Back in Labuan Bajo I had a coffee overlooking the docks. A couple sitting at the next table said hello, and we had a brief conversation of no more than maybe 5 minutes. In that short time I’d learned that German Lupo and his local partner Felicia live in Bali, and had what later turned into an invitation to stay in their spare bedroom when I got here. Two islands, three ferries and a few days later I’ve taken up that kind offer, staying two nights in their beautifully appointed spare room.
Lupo and a few of his mates went out for drinks and a pizza last night, and warmly welcomed me into their circle as if a long-lost friend. It turns out that Lupo and a handful of others have lived here for the better part of two decades, and were surfing the now-famous Bali beach when the place was so remote and uninhabited that people thought they were nuts for moving into the area. It is of course now a thriving metropolis, and one of the world’s most famous tourist destinations. Although no one said as much, it is my reading-between-the-lines sense that this small cadre are right in the heart of the history of this place. I don’t think it stretches things to say they’re collectively something of a catalyst that has brought this tourist attraction into being. And yet they’re so down to earth, welcoming, hospitable, and generous.
After their typical early-morning surf (and my sleep in), we met for brunch at “Canteen”, a cafe started by one of Lupo’s mates, Dave. Canteen was apparently the very third eatery in the whole area; now of course there are at least hundreds of cafes and restaurants, hot-housed by a constant flow of western (and other) tourists coming for sun, surf and a good time. Canteen has served me the first coffee since I left Melbourne that had me ordering a second cup. Both mornings. I went to pay my bill the first morning and the staff said they were under instruction not to accept my payment. Thank you, Dave; that’s very kind.
Six of us then went on a 90 minute ride in convoy out into the local hills to Gong Jatiluwih Restaurant and Lounge, which I’m told is a famous and world-heritage-listed rice field. I’d forgotten how fun it is to ride in convoy. In fact I think the last (only?) other time I’ve done it would have been 3 decades ago, almost to the day – when a few of us set up a motorcycle club at University of Tasmania in my first year on campus. (Those were good times!) Weaving through the hills together is poetry in motion. I tried throwing the drone up to get a bit of aerial footage, but I still haven’t got that working. More research required!
There’s a weekly comedy night on that usually sees at least a few of the group in the audience. Lupo and Felicia went, but I piked as I needed a little downtime and am pretty keen to get the trip’s videos up to date. I think I finally published the first part of the last Timor-Leste video at about 3am, but I’ve got the second half close to done as well.
A bunch of us met again at Canteen for breakkie this morning, and at least I then felt like I was parting from deep friendships.

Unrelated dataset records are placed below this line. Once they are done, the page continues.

- 2-Acyl-sn-glycero-3-phosphoglycerol (n-C16:1) + H2O -> Glycerophosphoglycerol + H+ + Hexadecenoate (n-C16:1) in the cytosol. Lysophospholipase L2 (2-acylglycerophosphoglycerol, n-C16:1) (EC 3.1.1.5), encoded by WP_000487654.1 or BAE61_RS13025.
- 2-Acyl-sn-glycero-3-phosphoglycerol (n-C18:0) + H2O -> Glycerophosphoglycerol + H+ + octadecanoate (n-C18:0) in the cytosol. Lysophospholipase L2 (2-acylglycerophosphoglycerol, n-C18:0) (EC 3.1.1.5), encoded by WP_000487654.1 or BAE61_RS13025.
- 2-Acyl-sn-glycero-3-phosphoglycerol (n-C18:1) + H2O -> Glycerophosphoglycerol + H+ + octadecenoate (n-C18:1) in the cytosol. Lysophospholipase L2 (2-acylglycerophosphoglycerol, n-C18:1) (EC 3.1.1.5), encoded by WP_000487654.1 or BAE61_RS13025.
- H2O + Serine phosphoethanolamine <-> O-phosphonatoethanaminium(1-) + H+ + L-serine in the cytosol. Serine-phosphoethanolamine ethanolaminephosphohydrolase, encoded by BAE61_RS05185.
- CTP + O-phosphonatoethanaminium(1-) + H+ -> CDP-ethanolamine(1-) + Diphosphate in the cytosol. Phosphoethanolamine Cytidyltransferase (EC 2.7.7.14), encoded by BAE61_RS19855.
- 1-alkyl 2-acylglycerol + CDP-ethanolamine(1-) + H+ -> 1-alkyl 2-acylglycerol 3-phosphoethanolamine + CMP + H2O in the cytosol. Alkyl Acylglycerol Phosphoethanolamine Transferase, encoded by BAE61_RS17050 or WP_000964131.1.
- S-Adenosyl-L-methionine + O-phosphonatoethanaminium(1-) <-> N-methylethanolaminium phosphate(1-) + S-Adenosyl-L-homocysteine + H+ in the cytosol. S-Adenosyl-L-Methionine:Ethanolamine-Phosphate N-Methyltransferase (EC 2.1.1.103), encoded by WP_000139040.1.
- N-methylethanolaminium phosphate(1-) + CTP + H+ <-> CDP-N-methylethanolamine + Diphosphate in the cytosol. CTP:N-methylethanolamine-phosphate cytidylyltransferase, encoded by BAE61_RS03155 or WP_000246138.1.
- STAR [cytosol] -> STAR [lysosome]. MAR05224, no gene assigned. Closed in the default model.
- dTMP [cytosol] -> dTMP [mitochondria]. MAR05304, no gene assigned. PMID 17124168. Closed in the default model.
- propanoyl-CoA [cytosol] <-> propanoyl-CoA [mitochondria]. MAR05361, no gene assigned.
- ADP [cytosol] + ATP [mitochondria] <-> ADP [mitochondria] + ATP [cytosol]. MAR06328, encoded by SLC25A5 or SLC25A4 or SLC25A6. PMID 1459, 18406340, 8132483, 14598172.
- ATP [mitochondria] + dATP [cytosol] -> ATP [cytosol] + dATP [mitochondria]. MAR06338, encoded by SLC25A19. PMID 14598172. Closed in the default model.
- ATP [mitochondria] + dGTP [cytosol] -> ATP [cytosol] + dGTP [mitochondria]. MAR06339, encoded by SLC25A19. PMID 14598172. Closed in the default model.
- ATP [mitochondria] + dUTP [cytosol] -> ATP [cytosol] + dUTP [mitochondria]. MAR06340, encoded by SLC25A19. PMID 14598172. Closed in the default model.
- ADP [mitochondria] + dATP [cytosol] -> ADP [cytosol] + dATP [mitochondria]. MAR06341, encoded by SLC25A19. PMID 14598172. Closed in the default model.
- ADP [mitochondria] + dGTP [cytosol] -> ADP [cytosol] + dGTP [mitochondria]. MAR06342, encoded by SLC25A19. PMID 14598172. Closed in the default model.
- ADP [mitochondria] + dUTP [cytosol] -> ADP [cytosol] + dUTP [mitochondria]. MAR06343, encoded by SLC25A19. PMID 14598172. Closed in the default model.
- 3-carboxy-alpha-chromanol [cytosol] <-> 3-carboxy-alpha-chromanol [mitochondria]. MAR06438, no gene assigned.
- gamma-carboxyethyl-hydroxychroman [mitochondria] -> gamma-carboxyethyl-hydroxychroman [cytosol]. MAR06454, no gene assigned.
- 13-carboxy-gamma-tocopherol [cytosol] -> 13-carboxy-gamma-tocopherol [mitochondria]. MAR06469, no gene assigned.
- FAD [mitochondria] + FADH2 [cytosol] -> FAD [cytosol] + FADH2 [mitochondria]. MAR06513, no gene assigned. Closed in the default model.
- hydrogen-cyanide [cytosol] <-> hydrogen-cyanide [mitochondria]. MAR06517, no gene assigned.
- 4-hydroxybenzoate [cytosol] <-> 4-hydroxybenzoate [mitochondria]. MAR06890, no gene assigned.
- all-trans-decaprenyl-diphosphate [cytosol] <-> all-trans-decaprenyl-diphosphate [mitochondria]. MAR06902, no gene assigned.
- H+ [cytosol] -> H+ [mitochondria]. MAR07638, encoded by SLC25A14 or UCP1 or SLC25A27 or UCP3 or UCP2. Closed in the default model.
- glyoxalate [cytosol] -> glyoxalate [mitochondria]. MAR07708, no gene assigned. Closed in the default model.
- succinyl-CoA [cytosol] + H+ [inner mitochondria] -> H+ [mitochondria] + succinyl-CoA [mitochondria]. MAR07757, encoded by DBI.
- SAH [cytosol] + SAM [mitochondria] <-> SAH [mitochondria] + SAM [cytosol]. MAR07769, encoded by SLC25A26. PMID 14674884.
- ATP [mitochondria] + dTTP [cytosol] -> ATP [cytosol] + dTTP [mitochondria]. MAR07833, encoded by SLC25A19. Closed in the default model.
- ADP [mitochondria] + dTTP [cytosol] -> ADP [cytosol] + dTTP [mitochondria]. MAR07834, encoded by SLC25A19. Closed in the default model.
- ADP [mitochondria] + dCTP [cytosol] -> ADP [cytosol] + dCTP [mitochondria]. MAR07845, encoded by SLC25A19. Closed in the default model.
- ATP [mitochondria] + dCTP [cytosol] -> ATP [cytosol] + dCTP [mitochondria]. MAR07846, encoded by SLC25A19. Closed in the default model.
- 10-formyl-THF-glu(5) [mitochondria] -> 10-formyl-THF-glu(5) [cytosol]. MAR07914, no gene assigned. Closed in the default model.
- 10-formyl-THF-glu(5) [cytosol] -> 10-formyl-THF-glu(5) [lysosome]. MAR07915, no gene assigned. Closed in the default model.
- 10-formyl-THF-glu(6) [mitochondria] -> 10-formyl-THF-glu(6) [cytosol]. MAR07917, no gene assigned. Closed in the default model.
- 10-formyl-THF-glu(6) [cytosol] -> 10-formyl-THF-glu(6) [lysosome]. MAR07918, no gene assigned. Closed in the default model.
- 10-formyl-THF-glu(7) [mitochondria] -> 10-formyl-THF-glu(7) [cytosol]. MAR07923, no gene assigned.
- 10-formyl-THF-glu(7) [cytosol] -> 10-formyl-THF-glu(7) [lysosome]. MAR07924, no gene assigned.
- vitamin D2 [cytosol] <-> vitamin D2 [mitochondria]. MAR07995, no gene assigned.
- 25-hydroxyvitamin D2 [cytosol] <-> 25-hydroxyvitamin D2 [mitochondria]. MAR07998, no gene assigned.
- (24R)-24,25-dihydroxycalciol [mitochondria] -> (24R)-24,25-dihydroxycalciol [cytosol]. MAR08000, no gene assigned. Closed in the default model.
- (24R)-24,25-dihydroxycalciol [cytosol] -> (24R)-24,25-dihydroxycalciol [extracellular]. MAR08007, no gene assigned. Closed in the default model.
- 24R,25-dihyoxyvitamin D2 [mitochondria] -> 24R,25-dihyoxyvitamin D2 [cytosol]. MAR08001, no gene assigned.
- 24R,25-dihyoxyvitamin D2 [cytosol] -> 24R,25-dihyoxyvitamin D2 [extracellular]. MAR08002, no gene assigned.
- calcidiol [cytosol] <-> calcidiol [mitochondria]. MAR08009, no gene assigned.
- L-3-amino-isobutanoate [mitochondria] -> L-3-amino-isobutanoate [cytosol]. MAR08089, encoded by ABAT.
- L-3-amino-isobutanoate [cytosol] -> L-3-amino-isobutanoate [extracellular]. MAR08090, no gene assigned. Closed in the default model.
- L-3-amino-isobutanoate [extracellular] + 2 Na+ [extracellular] <-> L-3-amino-isobutanoate [cytosol] + 2 Na+ [cytosol]. 3-Amino-Isobutyrate Transport, Sodium Symport, no gene assigned. PMID 21501141, 15058382, 18195088.
- H+ [extracellular] + L-3-amino-isobutanoate [extracellular] -> H+ [cytosol] + L-3-amino-isobutanoate [cytosol]. 3-Amino-Isobutyrate Transport, Proton Symport, no gene assigned. PMID 21501141, 15058382, 18195088. Closed in the default model.
- pentaglutamyl-folate(THF) [mitochondria] -> pentaglutamyl-folate(THF) [cytosol]. MAR08120, no gene assigned. Closed in the default model.
- pentaglutamyl-folate(THF) [cytosol] -> pentaglutamyl-folate(THF) [lysosome]. MAR08119, no gene assigned. Closed in the default model.
- hexaglutamyl-folate(DHF) [mitochondria] -> hexaglutamyl-folate(DHF) [cytosol]. MAR08122, no gene assigned. Closed in the default model.
- hexaglutamyl-folate(DHF) [cytosol] -> hexaglutamyl-folate(DHF) [lysosome]. MAR08121, no gene assigned. Closed in the default model.
- hexaglutamyl-folate(THF) [mitochondria] -> hexaglutamyl-folate(THF) [cytosol]. MAR08124, no gene assigned. Closed in the default model.
- hexaglutamyl-folate(THF) [cytosol] -> hexaglutamyl-folate(THF) [lysosome]. MAR08123, no gene assigned. Closed in the default model.
- heptaglutamyl-folate(DHF) [mitochondria] -> heptaglutamyl-folate(DHF) [cytosol]. MAR08126, no gene assigned.
- heptaglutamyl-folate(DHF) [cytosol] -> heptaglutamyl-folate(DHF) [lysosome]. MAR08125, no gene assigned.
- heptaglutamyl-folate(THF) [mitochondria] -> heptaglutamyl-folate(THF) [cytosol]. MAR08128, no gene assigned. Closed in the default model.
- heptaglutamyl-folate(THF) [cytosol] -> heptaglutamyl-folate(THF) [lysosome]. MAR08127, no gene assigned.
One subsystem of AGORA 1.03 Clostridiales sp. 1_7_47FAA, a genome-scale metabolic model of Clostridiales sp. 1_7_47FAA: 9 reactions and 18 genes.

- L-alanine ⇌ D-alanine in the cytosol. Alanine Racemase (EC 5.1.1.1), encoded by 457421.5.peg.5059.
- 2 D-alanine + ATP → ADP + D-Alanyl-D-alanine + H+ + phosphate in the cytosol. D-alanine--D-alanine ligase (EC 6.3.2.4), encoded by 457421.5.peg.1254.
- N(omega)-(L-Arginino)succinate ⇌ L-argininium(1+) + Fumarate in the cytosol. Argininosuccinate Lyase (EC 4.3.2.1), encoded by 457421.5.peg.3465 or 457421.5.peg.5052.
- L-aspartate(1-) + ATP + L-citrulline ⇌ AMP + N(omega)-(L-Arginino)succinate + H+ + Diphosphate in the cytosol. argininosuccinate synthase, reversible, encoded by 457421.5.peg.3482.
- L-aspartate(1-) + ATP + L-glutamine + H2O → AMP + L-asparagine + L-glutamate(1-) + H+ + Diphosphate in the cytosol. Asparagine Synthase (Glutamine-Hydrolysing) (EC 6.3.5.4), encoded by 457421.5.peg.4885.
- L-asparagine + H2O → L-aspartate(1-) + Ammonium in the cytosol. L-Asparagine Amidohydrolase / Cyanoamino Acid Metabolism / Nitrogen Metabolism Ec:3.5.1.1 Ec:3.5.1.38, encoded by 457421.5.peg.3296 or 457421.5.peg.5300.
- L-aspartate(1-) + ATP + Ammonium → AMP + L-asparagine + H+ + Diphosphate in the cytosol. asparagine synthetase (EC 6.3.1.1, 6.3.5.4), encoded by 457421.5.peg.3577.
- L-aspartate(1-) → Fumarate + Ammonium in the cytosol. L-aspartase (EC 4.3.1.1), encoded by 457421.5.peg.1187 or 457421.5.peg.3992 or 457421.5.peg.4971.
- 2-Oxoglutarate + L-aspartate(1-) ⇌ L-glutamate(1-) + Oxaloacetate in the cytosol. Aspartate Transaminase (EC 2.6.1.1), encoded by 457421.5.peg.2319 or 457421.5.peg.4082 or 457421.5.peg.4268 or 457421.5.peg.4860 or 457421.5.peg.5459 or 457421.5.peg.5487.

Genes: 457421.5.peg.1254, 457421.5.peg.5059, 457421.5.peg.3465, 457421.5.peg.5052, 457421.5.peg.3482, 457421.5.peg.4885, 457421.5.peg.3577, 457421.5.peg.1187, 457421.5.peg.3992, 457421.5.peg.4971, 457421.5.peg.2319, 457421.5.peg.4082, 457421.5.peg.4268, 457421.5.peg.4860, 457421.5.peg.5459, 457421.5.peg.5487, 457421.5.peg.3296, 457421.5.peg.5300

Subsystem: Alanine and aspartate metabolism
lactose degradation II
1. 3-Ketolactose galactohydrolase (rxn03273_c), EC 3.2.1.23
   H2O + 3-Ketolactose <=> beta-D-Glucose + 3-Keto-beta-D-galactose  (cytosol)
   Genes: 525338_._3_._peg_._511

Carotenoid biosynthesis
1. violaxanthin-neoxanthin isomerase (epoxide-opening) (rxn04757_c), EC 5.3.99.9
   Violaxanthin <=> Neoxanthin  (cytosol)
   Genes: 525338_._3_._peg_._1178 or 525338_._3_._peg_._2684
2. violaxanthin-neoxanthin isomerase (epoxide-opening) (rxn04760_c), EC 5.3.99.9
   9'-cis-Neoxanthin <=> 9-cis-Violaxanthin  (cytosol)
   Genes: 525338_._3_._peg_._1178 or 525338_._3_._peg_._2684

Cyanoamino acid metabolism
1. (Z)-phenylacetaldehyde-oxime hydro-lyase (rxn07454_c), EC 4.99.1.7
   (Z)-Phenylacetaldehyde oxime <=> H2O + Benzyl cyanide  (cytosol)
   Genes: 525338_._3_._peg_._380

ophiobolin F biosynthesis
1. geranylgeranyl-diphosphate:isopentenyl-diphosphate transtransferase (rxn05287_c), EC 2.5.1.81
   Isopentenyldiphosphate + Geranylgeranyl diphosphate => PPi + H+ + pendp  (cytosol)
   Genes: 525338_._3_._peg_._1595 or 525338_._3_._peg_._1596

Metabolism of xenobiotics by cytochrome P450
1. Trichloroethanol:NAD+ oxidoreductase (rxn04908_c), EC 1.1.1.1
   NADH + H+ + Chloral hydrate <=> H2O + NAD + Trichloroethanol  (cytosol)
   Genes: 525338_._3_._peg_._2387 or 525338_._3_._peg_._245 or 525338_._3_._peg_._2780 or 525338_._3_._peg_._2932 or 525338_._3_._peg_._676

Glycosphingolipid biosynthesis - ganglio series
1. CMP-N-acetylneuraminate:alpha-N-acetylneuraminyl-2,3-beta-D-galactoside alpha-2,8-N-acetylneuraminyltransferase (rxn06735_c), EC 2.4.99.8
   CMP-N-acetylneuraminate + GM3 <=> CMP + H+ + GD3  (cytosol)
   Genes: 525338_._3_._peg_._2441
2. D-Galactosyl-N-acetyl-D-galactosaminyl-(N-acetylneuraminyl)-D- galactosyl-D-glucosylceramide galactohydrolase (rxn11612_c), EC 3.2.1.23
   H2O + GM1 <=> Galactose + GM2  (cytosol)
   Genes: 525338_._3_._peg_._511

Benzoate degradation
1. 4-Carboxymuconolactone carboxy-lyase (rxn02483_c), EC 4.1.1.44
   H+ + 4-Carboxymuconolactone => CO2 + 3-oxoadipate-enol-lactone  (cytosol)
   Genes: 525338_._3_._peg_._2950
2. 4-hydroxybenzoate,NADH:oxygen oxidoreductase (1-hydroxylating, decarboxylating) (rxn00961_c), EC 1.14.13.64
   H2O + NAD + CO2 + Quinol => NADH + O2 + 2 H+ + 4-Hydroxybenzoate  (cytosol)

L-methionine salvage from L-homocysteine
1. S-methylmethionine homocysteine transmethylase (rxn08703_c), EC 2.1.1.10
   Homocysteine + S-Methyl-L-methionine <=> 2 L-Methionine + H+  (cytosol)
   Genes: 525338_._3_._peg_._1959

Zeatin biosynthesis
1. 2-Isopentenyl-diphosphate:ATP delta2-isopentenyltransferase (rxn07841_c), EC 2.5.1.-, 2.5.1.112
   ATP + DMAPP <=> PPi + H+ + Isopentenyl-ATP  (cytosol)
   Genes: 525338_._3_._peg_._2581
2. 2-Isopentenyl-diphosphate:ADP delta2-isopentenyltransferase (rxn07842_c), EC 2.5.1.-, 2.5.1.112
   ADP + DMAPP <=> PPi + H+ + Isopentenyl-ADP  (cytosol)
   Genes: 525338_._3_._peg_._2581

L-lysine biosynthesis V
1. rxn04658 (rxn04658_c), EC 1.2.1.-
   NADPH + H+ + N2-Acetyl-L-aminoadipyl-delta-phosphate => NADP + Phosphate + N2-Acetyl-L-aminoadipate semialdehyde  (cytosol)
   Genes: 525338_._3_._peg_._959

Sesquiterpenoid and triterpenoid biosynthesis
1. (2E,6E)-farnesyl-diphosphate lyase [(3E,6E)-alpha-farnesene-forming] (rxn14294_c), EC 4.2.3.46
   Farnesyldiphosphate <=> PPi + H+ + alpha-Farnesene  (cytosol)
   Genes: 525338_._3_._peg_._2080

Drug metabolism - other enzymes
1. 5-fluorouridine monophosphate:diphosphate phospho-alpha-D-ribosyl-transferase (rxn11759_c), EC 2.4.2.10
   PRPP + 5-FU <=> PPi + 5-Fluorouridine monophosphate  (cytosol)
   Genes: 525338_._3_._peg_._802
2. 5'-deoxy-5-fluorocytidine aminohydrolase (rxn11749_c), EC 3.5.4.5
   H2O + H+ + 5'-Deoxy-5-fluorocytidine <=> NH3 + Doxifluridine  (cytosol)
   Genes: 525338_._3_._peg_._2444

Styrene degradation
1. AMID5 (rxn03839_c), EC 3.5.1.4
   H2O + Acrylamide => NH3 + Acrylate  (cytosol)
   Genes: 525338_._3_._peg_._316

C5-Branched dibasic acid metabolism
1. methyloxaloacetate carboxy-lyase (2-oxobutanoate-forming) (rxn00736_c), EC 4.1.1.3
   CO2 + 2-Oxobutyrate <=> H+ + Methyloxaloacetate  (cytosol)
   Genes: 525338_._3_._peg_._2328

Tyrosine metabolism
1. 4-Hydroxyphenylpyruvate:oxygen oxidoreductase (decarboxylating) (rxn00033_c), EC 1.2.3.13
   O2 + 2 p-hydroxyphenylpyruvate <=> 2 CO2 + 2 4-Hydroxyphenylacetate  (cytosol)
   Genes: 525338_._3_._peg_._1421 or 525338_._3_._peg_._1423 or 525338_._3_._peg_._608 or 525338_._3_._peg_._610 or 525338_._3_._peg_._872
2. 3,4-Dihydroxyphenylethyleneglycol:NAD+ oxidoreductase (rxn03333_c), EC 1.1.1.1
   NAD + 3,4-Dihydroxyphenylethyleneglycol <=> NADH + H+ + 3,4-Dihydroxymandelaldehyde  (cytosol)
   Genes: 525338_._3_._peg_._2387 or 525338_._3_._peg_._245 or 525338_._3_._peg_._2780 or 525338_._3_._peg_._2932 or 525338_._3_._peg_._676

sedoheptulose bisphosphate bypass
1. ATP:Sedoheptulose 7-phosphate 1-phosphotransferase (rxn01343_c), EC 2.7.1.11
   ATP + Sedoheptulose7-phosphate <=> ADP + H+ + Sedoheptulose 1,7-bisphosphate  (cytosol)
   Genes: 525338_._3_._peg_._2192 or (525338_._3_._peg_._1553 or 525338_._3_._peg_._1936)

pentose phosphate pathway (oxidative branch) I
1. D-glucose-6-phosphate:NADP+ 1-oxidoreductase (rxn00604_c), EC 1.1.1.363, 1.1.1.49
   NADP + D-glucose-6-phosphate <=> NADPH + H+ + 6-phospho-D-glucono-1-5-lactone  (cytosol)
   Genes: 525338_._3_._peg_._835

superpathway of pentose and pentitol degradation
1. D-Arabinonate hydro-lyase (rxn02172_c), EC 4.2.1.5
   D-Arabinonate <=> H2O + 2-Dehydro-3-deoxy-D-xylonate  (cytosol)
   Genes: 525338_._3_._peg_._87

It may not be the last time our paths cross, and depending on timing that includes an invitation to drop by at the home of one of the circle… in Belgium.
Thank you Lupo, Felicia, Dave, Natas, Simon, and all for making me so very welcome. My couple of days in Bali were probably nothing like the typical tourist stay at Bali’s Kuta, but I wouldn’t trade it for the world. And all that was the result of a 3-5 minute conversation with then-stranger last week in Badjo.
I rode up this morning from the southern tip of Bali to the north east, where the ferry to Java is about half an hour crossing, plus a bit of manoeuvring in both docks. I rolled straight onto the ferry again, without turning my engine off from the ride up. I hadn’t got my iPad out to write this diary note before we were under steam, and we’re now docking just as I finish taking these notes.
I’m heading down to Java’s south east this afternoon, and apparently I should be able to put my tent up on or near the beach for tonight and maybe tomorrow night. Then I’ll head to Central Java to meet a guy who’s apparently a bit of an adventure riding legend, to whom I was introduced by another rider I met in the little bingle in Timor West a week or so back.
I’d better head on down to get my bike ready for disembarking. Catch you in Java…!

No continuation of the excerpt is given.